Manners have always been touch and go in the email realm. For some reason, it’s just way easy to forget all those hard-earned composition rules we learned in school (i.e. never typing in all caps and never abandoning spell check). It’s also amazingly easier to get snippy, throw temper tantrums, and tell bad jokes.
As more customers and businesses continue to chat with one another via email, Twitter, and chat programs, preventing any cyberspace misfires is of the utmost importance. And it’s not a simple matter of copyediting. Even emails sent with the very best intentions can get mired in woefully failed attempts at humor or confusing missives that ramble on forever.
And while we all might not be born writers, there is really only one very simple golden rule to follow: Treat your online business relationships in the same way you’d treat your in-person business relationships.
“However personal or isolated an experience typing at a computer might be, remember there’s a person at the other end having a similar experience,” says Daniel Post Senning, great-great grandson of etiquette queen Emily Post. “So much of the inconsiderate behavior we see online comes from people who develop this sense that they’re working in a vacuum. They forget there are other people out there who will be impacted.”
Remember the actual people behind the emails, chats, etc.
Yes, though it is easy to forget, there are people lurking behind those email screens. They might be customers who have purchased your product, subscribed to your services, or on the fence about sinking their money into your business. So when you talk to them, you really have to talk to them as if they were in the room with you. If a new customer is standing in front of you, the chances of delivering a reply dripping in sarcasm is highly unlikely, and it should be equally as unlikely online.
The most common piece of advice Senning gives out is to behave online as if you are on the main street of your hometown. “You want to model the behavior you want to see. And one bad turn doesn’t necessarily deserve or justify another,” he says.
Sweet! So what do we do now?
- In email, stick to the facts. The subtler aspects of communication – emotion, humor, sarcasm – don’t translate as well.
- Take time to proof those emails, engage spell check, and behave like a preposition or grammar Nazi if need be to make the right impression.
- Have a strong company email policy, one that’s detailed enough that customer service reps (or whoever) know what’s expected of them at all times and what to do if they are unsure.
- But the policy should not be so detailed that it’s unenforceable or becomes ridiculous.

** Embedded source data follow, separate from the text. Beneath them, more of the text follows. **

7d CSA
Rattus norvegicus, Enrichr library TG GATES 2020

Set type: genes differentially expressed in rat or human cells and tissues after a compound
Resource: https://toxico.nibiohn.go.jp/english/

Genes (238):
Apoa4, Aig1, Tnfsf13, Tmem258, Mcm10, Arl6ip1, Akr1b7, Plk2, Rrbp1, Bet1, Pgap3, Slc25a51l1, Lsp1, Cnppd1, C5h1orf122, Lrp11, Fzd4, Erp44, R3hdm2, Fbxo46, Nrg1, Fkbp11, Thbd, Nr1d2, Fbxl4,
LOC100910424, Clca2, Bhlha15, Lgsn, Tmed3, Nucb2, Ackr4, Gnat3, Tmem252, G0s2, Eif2ak3, Hes1, Pde9a, Txndc5, Pxmp4, Sgk1, Cyp3a2, Stx5, Chd1l, Insig1, Efna1, Slc22a8, Ddost, Cdc50b, Cyp2d4,
Mthfr, Osgep, Unc5cl, Mfsd2a, Rsad2, Thoc5, Proser2, Ide, Cd52, Lyve1, L3hypdh, Kifc3, Rcan1, Plpp5, Masp2, Zscan5b, Il33, Slc25a25, Cxcl9, Abhd1, Ccl21, Sowaha, Nr0b2, Dnajb6, Pcp4l1,
LOC102550824, Asns, Eci1, Igfbp2, Klrg1, RBM12B1, Igf2bp3, Pelo, Klf2, Uso1, Cyp26a1, Gsta3, Aldh1a7, Sdc1, Ces1d, Mlec, Slc4a4, Dio1, Mup4l1, Txndc11, Rarres1, Pnn, Fhit, Adgrv1, Arhgap6,
Nupr1, Grem2, Lox, Rgs3, Prlr, ZFP750, Csad, Pla2g2a, Hspa13, Il17b, Ppp2r1b, Gadd45g, Arfgap3, Uggt1, Alox15, Ptprs, B4galnt1, Hivep1, Ddit4, Irs3, Tmcc2, Clec2d2l2, Hhex, Alas2, ZNF436,
Cldn10, Bet1l, Isg20, Trim36, Plin2, Plaat1, Trib1, Slc26a1, Ssr3, Slc22a5, LOC102547700, Hsd11b1, Gadd45a, Tmem144, Sec61a1, Trim24, Nrep, LOC102553917, Foxa2, Edem2, Hs2st1, Jun, Ugt2b34l1, Obp3, Gbp7,
Serp1, Dnajb9, Ca3, Yrdc, Cish, Ccdc85c, LOC501038, Hm13, Hao2, Tdp2, Rmdn2, Ticam1, Irf2bpl, Cyp2c13, Ikzf5, Cdc25b, Smco4, Ehhadh, Otud1, Crybg2, Sult2a6, MUP8, Nudcd1, Amigo3, Trabd,
Arhgef26, Khnyn, Rapgef4, Gpam, Pilra, Tm7sf3, Irak1, Sec11c, Mgat2, Gcnt2, Saraf, Tnfrsf9, LOC100911627, Nedd9, S1pr2, Ppp1r3b, Vnn1, Vcpip1, C10h17orf58, Vmac, Dynlt3, Aldh1b1, Sema3c, Herpud1, Adora2b,
Tusc3, Cd79b, Agpat3, Abcb1a, LOC102546784, Atp11c, Nox4, Armcx3, Trpv1, Mfsd11, Mef2c, Golph3l, 4933427D14Rikl, Ufl1, Slc22a30, Ahsp, Tmem163, Lmnb1, P4hb, Rgs10, Wfdc21, Pabpc1l2a, Hbb-b1, Spink1, Btg2,
Poteml2, Gpx2, Usp2, Gstm3, Cks1b, Dusp1, Sik2, Yipf2, Armc9, Ifit1, Stac3, Phtf1, Epb41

With a strong policy there is little room for personal opinions or creative license.
- Write complete sentences in a way that suggests you know what you’re talking about and did in fact graduate from grade school.
- Don’t send out emails filled with typos, forget to capitalize your name, and miss other basic grammar rules; it’s bad for the company’s image.
(Above tips courtesy of Judith Kallos, creator of NetManners.com and TheIStudio.com, through which she operates a network of email etiquette sites.)
That’s right, just because you can do something doesn’t mean you should. Even when the psycho commenter won’t relent, under no circumstances should you get drawn into any infantile, email-based pissing contests to prove superiority.
But I’m really funny
OK, so that stuff is kind of obvious, but what about those times when, hey, you’re a funny guy or gal, and you just wanted to make the exchange between you and customer a little fun. Everyone has probably lived through the aftermath of a perfectly innocent email received in the completely wrong way. What people must remember is that cyberspace lacks an important ingredient for communication: non-verbal cues.
“When you get a telephone call you retain tone of voice and inflection, but you lose all of the non verbal cues that come from body language, dress, manner, eye contact,” Senning says. “When you go to email you remove yet another layer of interpretation.”